Steady rain postpones Game 4 of Series
ST. LOUIS – Pitchers dominated the first three games of the World Series and the rain took over.
Game 4 was postponed Wednesday night because of rain and will be made up today at 5:27 p.m. PDT, potentially sending the World Series into scheduling chaos. More showers are expected the next two days, and nobody was certain when the Detroit Tigers and St. Louis Cardinals would play again.
“They’re going to be dicey,” said Jimmie Lee Solomon, executive vice president of baseball operations in the commissioner’s office.
Game 5 at Busch Stadium was pushed back to Friday night, which was supposed to be a day off in the Series. It doesn’t look much better this weekend in Detroit, with a forecast of rain and cold.
The Cardinals lead the best-of-7 Series 2-1 after a 5-0 victory behind ace Chris Carpenter on Tuesday night. A silver tarp covered the infield all evening. Players didn’t come out to warm up and Game 4 never got started.
“You want to go out there and play, but you can’t control the weather. It’s not that big of a deal,” St. Louis outfielder Preston Wilson said.
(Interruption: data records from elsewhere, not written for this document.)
- Nicotinamide-beta-riboside <=> Nicotinamide D-ribonucleotide. ATP + Nicotinamide-beta-riboside <=> ADP + Nicotinamide D-ribonucleotide (R02324, EC 2.7.1.22). Catalysed by nicotinamide/nicotinate riboside kinase: nmrk1, mibp2, mibp, 137612154.
- Bilirubin <=> Bilirubin beta-diglucuronide. 2 UDP-glucuronate + Bilirubin <=> 2 UDP + Bilirubin beta-diglucuronide (R02389, EC 2.4.1.17). Catalysed by glucuronosyltransferase: ugt5g1, 137592205, 137592206, 137593089, 137593090, 137593581, 137594227, 137595016, 137604626, 137605308, 137605382, 137612539.
- Bilirubin <=> Biliverdin. Bilirubin + NAD+ <=> Biliverdin + NADH + H+ (R02391, EC 1.3.1.24). Catalysed by biliverdin reductase: blvra (137612757); biliverdin reductase / flavin reductase: blvrb (137596573).
- Bilirubin <=> Biliverdin. Bilirubin + NADP+ <=> Biliverdin + NADPH + H+ (R02393, EC 1.3.1.24). Catalysed by biliverdin reductase: blvra; biliverdin reductase / flavin reductase: blvrb.
- Cysteamine <=> Hypotaurine. Cysteamine + Oxygen <=> Hypotaurine (R02467, EC 1.13.11.19). Catalysed by cysteamine dioxygenase: 137588303, adob (137603507).
- Deoxycytidine <=> Deoxyuridine. Deoxycytidine + H2O <=> Deoxyuridine + Ammonia (R02485, EC 3.5.4.5). Catalysed by cytidine deaminase: zgc:103586, cdab; cytidine deaminase: cdadc1.
- Deoxyuridine <=> dUMP. ATP + Deoxyuridine <=> ADP + dUMP (R02099, EC 2.7.1.21). Catalysed by thymidine kinase: tk1, tk2.
- Deoxyuridine <=> dUMP. dUMP + H2O <=> Deoxyuridine + Orthophosphate (R02102, EC 3.1.3.5, 3.1.3.89). Catalysed by 5'-nucleotidase: 137588669, 137594334, nt5c2b, nt5c2a, nt5c1aa, nt5c2l1, nt5c1ab, 137613109; 5'-deoxynucleotidase: hddc2; 5'-nucleotidase: nt5e.
- Deoxyuridine <=> Uracil. Deoxyuridine + Orthophosphate <=> Uracil + 2-Deoxy-D-ribose 1-phosphate (R02484, EC 2.4.2.3, 2.4.2.4, 2.4.2.1). Catalysed by uridine phosphorylase: upp1, 137603001, upp2; thymidine phosphorylase: tymp; purine-nucleoside phosphorylase: pnp5a, pnp6, pnp4a, pnp4b, 137612012, 137612427.
- (R)-Lactaldehyde <=> Methylglyoxal. (R)-Lactaldehyde + NAD+ <=> Methylglyoxal + NADH + H+ (R02527, EC 1.1.1.79). Catalysed by glyoxylate/hydroxypyruvate reductase: grhprb, grhpra.
- (R)-S-Lactoylglutathione <=> Methylglyoxal. (R)-S-Lactoylglutathione <=> Glutathione + Methylglyoxal (R02530, EC 4.4.1.5). Catalysed by lactoylglutathione lyase: glo1 (137595537), 137613569.
- Prostaglandin F2alpha <=> Prostaglandin E2. Prostaglandin F2alpha + NADP+ <=> Prostaglandin E2 + NADPH + H+ (R02581, EC 1.1.1.184, 1.1.1.189). Catalysed by carbonyl reductase 1: 137603619, 137604184, 137604185.
- Prostaglandin E2 <=> Prostaglandin H2. Prostaglandin H2 <=> Prostaglandin E2 (R02265, EC 5.3.99.3). Catalysed by microsomal prostaglandin-E synthase 2: ptgesl (137592510); microsomal prostaglandin-E synthase 1: ptges (137608116); cytosolic prostaglandin-E synthase: ptges3b (137606872), ptges3a (137614123).
- N-Trimethyl-2-aminoethylphosphonate <=> CMP-N-trimethyl-2-aminoethylphosphonate. CTP + N-Trimethyl-2-aminoethylphosphonate <=> Diphosphate + CMP-N-trimethyl-2-aminoethylphosphonate (R02590, EC 2.7.7.15). Catalysed by choline-phosphate cytidylyltransferase: 137587489, 137606438, pcyt1aa.
One subsystem of AGORA2 Parabacteroides merdae CL09T00C40, a genome-scale metabolic model of Parabacteroides merdae CL09T00C40, version 2.01: 13 reactions and 17 genes.
Reactions are grouped by the subsystem they have in other AGORA2 strains.

1. D-Fructose 1-Phosphate D-Glyceraldehyde-3-Phosphate-Lyase, EC 4.1.2.13
   D-Fructose 1-phosphate <-> Dihydroxyacetone phosphate + D-Glyceraldehyde  (cytoplasm)
   Genes: HMPREF1078_RS16065

2. Rhamnulose-1-phosphate aldolase, EC 4.1.2.19
   L-Rhamnulose 1-phosphate <-> Dihydroxyacetone phosphate + (S)-lactaldehyde  (cytoplasm)
   Genes: HMPREF1078_RS01770

3. Hexokinase (D-Mannose:ATP), EC 2.7.1.1, 2.7.1.7
   ATP + D-Mannose -> ADP + proton + D-Mannose 6-phosphate  (cytoplasm)

4. Mannose-6-Phosphate Isomerase, EC 5.3.1.8
   D-Mannose 6-phosphate <-> D-Fructose 6-phosphate  (cytoplasm)
   Genes: HMPREF1078_RS09880

5. Phosphomannomutase, EC 5.4.2.8
   D-Mannose 1-phosphate <-> D-Mannose 6-phosphate  (cytoplasm)
   Genes: HMPREF1078_RS00820

6. Mannose-1-Phosphate Guanylyltransferase (GDP), EC 2.7.7.22
   GDP + proton + D-Mannose 1-phosphate -> GDP-alpha-D-mannose(2-) + hydrogenphosphate  (cytoplasm)
   Genes: HMPREF1078_RS03840 or HMPREF1078_RS05160

7. GDP-D-Mannose Dehydratase, EC 4.2.1.47
   GDP-alpha-D-mannose(2-) -> GDP-4-dehydro-6-deoxy-alpha-D-mannose(2-) + Water  (cytoplasm)
   Genes: HMPREF1078_RS03855 or HMPREF1078_RS00185

8. GDP-L-Fucose Synthase, EC 1.1.1.271
   GDP-4-dehydro-6-deoxy-alpha-D-mannose(2-) + proton + Nicotinamide adenine dinucleotide phosphate - reduced -> GDP-L-fucose(2-) + Nicotinamide adenine dinucleotide phosphate  (cytoplasm)
   Genes: HMPREF1078_RS03850 or HMPREF1078_RS00180

9. Alpha-galactosidase (EC 3.2.1.22)
   Water + mannotriose (beta-1,4) <-> D-Galactose + Melibiose  (cytoplasm)
   Genes: HMPREF1078_RS02300

10. L-rhamnose isomerase, EC 5.3.1.14
   L-Rhamnose <-> L-Rhamnulose  (cytoplasm)
   Genes: HMPREF1078_RS01760

11. rhamnulokinase, EC 2.7.1.5
   ATP + L-Rhamnulose -> ADP + proton + L-Rhamnulose 1-phosphate  (cytoplasm)
   Genes: HMPREF1078_RS01755

12. xylose isomerase, EC 5.3.1.5
   D-glucose <-> D-Fructose  (cytoplasm)
   Genes: HMPREF1078_RS00455

13. Hexokinase (D-Fructose:ATP), EC 2.7.1.1, 2.7.1.4
   ATP + D-Fructose -> ADP + D-Fructose 6-phosphate + proton  (cytoplasm)
   Genes: HMPREF1078_RS06005 or HMPREF1078_RS05205 or HMPREF1078_RS09980

Subsystem: Fructose and mannose metabolism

Steady showers all day led to the first World Series rainout since the 1996 opener between the Atlanta Braves and New York Yankees. The rain fell harder as the night progressed, and the game was called after a delay of 1 hour, 51 minutes, the first time a Series game in St. Louis has been rained out.
It also was the fourth washout of this wet postseason. The Cardinals had two games rained out in the National League Championship Series against the New York Mets, and Game 2 of Detroit’s first-round series at Yankee Stadium also was postponed.
The postponement gives St. Louis manager Tony La Russa a chance to juggle his rotation if he wants.
Tigers manager Jim Leyland could do the same with Kenny Rogers, who beat Weaver in Game 2 on Sunday night and extended his shutout streak to 23 innings this postseason. But Leyland specifically set up his rotation to give Rogers two starts at home, and the Series doesn’t shift back to Detroit until Game 6.
A sparse crowd at Busch Stadium was informed of the rainout about three minutes after Major League Baseball made the announcement. Fans covered in plastic quickly filed toward the exits.